Verisk data showed 16 states recorded severe hail impacts on more than 20% of roofs, up from 12 in 2024. Kansas led the nation with 51.8% of roofs impacted and a long-term average annual loss of $2.2 billion, while Arkansas, Nebraska, Oklahoma and South Dakota were the most consistently exposed states across 2022 to 2025.

Tory Farney, vice president of Verisk Weather Solutions, said the threat was cumulative as much as acute.

"Hail risk is not just about one monster storm; it's the cadence of frequent, smaller-scale events that can rapidly age and weaken a roof," he said. "Large hail may cause less damage per event than giant hail, but its wider footprint and year-to-year variability can drive unexpected concentrations of damage."

Roof condition as a core underwriting signal

The report's condition data carried direct implications for underwriting and pricing strategy. Verisk's Roof Condition Score baseline showed roofs rated moderate to poor experience approximately 60% higher loss costs than those rated good or excellent.

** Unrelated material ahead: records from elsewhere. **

SYK (100438875): tyrosine-protein kinase SYK isoform X1 [K05855; EC 2.7.10.2]
PLCG2 (100457650): 1-phosphatidylinositol 4,5-bisphosphate phosphodiesterase gamma-2 isoform X1 [K05859; EC 3.1.4.11]
ADAM17 (100439426): disintegrin and metalloproteinase domain-containing protein 17 [K06059; EC 3.4.24.86]
FCGR2A (100455333): low affinity immunoglobulin gamma Fc region receptor II-a isoform X1 [K06472]
SELP (100447490): P-selectin isoform X1 [K06496]
NRP1 (100171901): neuropilin-1 precursor [K06724]
100431520: immunoglobulin delta heavy chain-like [K06856]
100939054: immunoglobulin heavy variable 1-69-2 [K06856]
100939231: Ig heavy chain V region MOPC 141 [K06856]
100939294: uncharacterized protein LOC100939294 [K06856]
IKBKB (100440586): inhibitor of nuclear factor kappa-B kinase subunit beta isoform X5 [K07209; EC 2.7.11.10]
IKBKG (100449496): NF-kappa-B essential modulator isoform X1 [K07210]
IKBKE (100448480): inhibitor of nuclear factor kappa-B kinase subunit epsilon [K07211; EC 2.7.11.10]
HBEGF (100437870): proheparin-binding EGF-like growth factor [K08523]
TMPRSS2 (100446360): transmembrane protease serine 2 isoform X1 [K09633; EC 3.4.21.122]
ACE2 (100171441): angiotensin-converting enzyme 2 precursor [K09708; EC 3.4.17.23]
CXCL8 (100437111): interleukin-8 [K10030]
100437488: LOW QUALITY PROTEIN: interleukin-8 [K10030]
112128505: interleukin-8 [K10030]
TLR2 (100456464): toll-like receptor 2 [K10159]
TLR4 (100457237): toll-like receptor 4 [K10160]
TLR8 (100452322): toll-like receptor 8 isoform X1 [K10170]
JAK1 (100433477): tyrosine-protein kinase JAK1 isoform X1 [K11217; EC 2.7.10.2]
TYK2 (100439493): LOW QUALITY PROTEIN: non-receptor tyrosine-protein kinase TYK2 [K11219; EC 2.7.10.2]
STAT1 (100173683): signal transducer and activator of transcription 1-alpha/beta [K11220]
STAT2 (100452011): signal transducer and activator of transcription 2 isoform X1 [K11221]
ISG15 (100461684): ubiquitin-like protein ISG15 [K12159]
RIGI (100443290): probable ATP-dependent RNA helicase DDX58 isoform X1 [K12646; EC 5.6.2.6]
IFIH1 (100438807): interferon-induced helicase C domain-containing protein 1 [K12647; EC 5.6.2.6]
MAVS (100432985): mitochondrial antiviral-signaling protein isoform X1 [K12648]
STING1 (100459760): stimulator of interferon genes protein [K12654]
CXCL10 (100452681): C-X-C motif chemokine 10 [K12671]
NLRP3 (100462520): NACHT, LRR and PYD domains-containing protein 3 [K12800]
ADAR (100457633): double-stranded RNA-specific adenosine deaminase isoform X1 [K12968; EC 3.5.4.37]
OAS1 (100172992): 2'-5'-oligoadenylate synthase 1 [K14216; EC 2.7.7.84]
OAS3 (100443561): 2'-5'-oligoadenylate synthase 3 isoform X2 [K14216; EC 2.7.7.84]
OAS2 (100444286): 2'-5'-oligoadenylate synthase 2 [K14216; EC 2.7.7.84]
CCL2 (100172740): C-C motif chemokine 2 precursor [K14624]
MX1 (100174697): interferon-induced GTP-binding protein Mx [K14754]
MX2 (100442884): interferon-induced GTP-binding protein Mx [K14754]
EIF2AK2 (100173054): interferon-induced, double-stranded RNA-activated protein kinase isoform X1 [K16195; EC 2.7.11.1]
CGAS (100456001): cyclic GMP-AMP synthase isoform X1 [K17834; EC 2.7.7.86]
PRKCB (100439900): protein kinase C beta type isoform X2 [K19662; EC 2.7.11.13]
PRKCG (100451563): protein kinase C gamma type isoform X1 [K19663; EC 2.7.11.13]
CYBB (100459132): cytochrome b-245 heavy chain isoform X1 [K21421; EC 1.-.-.-]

As of 2025, 38% of US residential homes showed moderate to poor condition based on aerial imagery analysis, meaning more than a third of the housing stock carries a materially elevated loss profile.

Ryan D'Amario, senior vice president of Property Product Management at Verisk, said the scale of the problem made roof condition a non-negotiable underwriting variable.

"When more than a third of the housing stock falls into this category, roof condition becomes a core underwriting signal that has meaningful implications for risk selection, loss predictability and pricing accuracy," he said.

The market is already repricing accordingly. The premium differential between roofs under five years old and those aged 11 to 15 years expanded from $49 in 2022 to $155 in 2025, with average deductibles rising 22% in 2025 following a 15% increase in 2024.

Insurers are increasingly deploying satellite imaging, drones and AI-driven assessments to evaluate properties at scale, enabling property-specific pricing rather than portfolio-level assumptions, according to the report.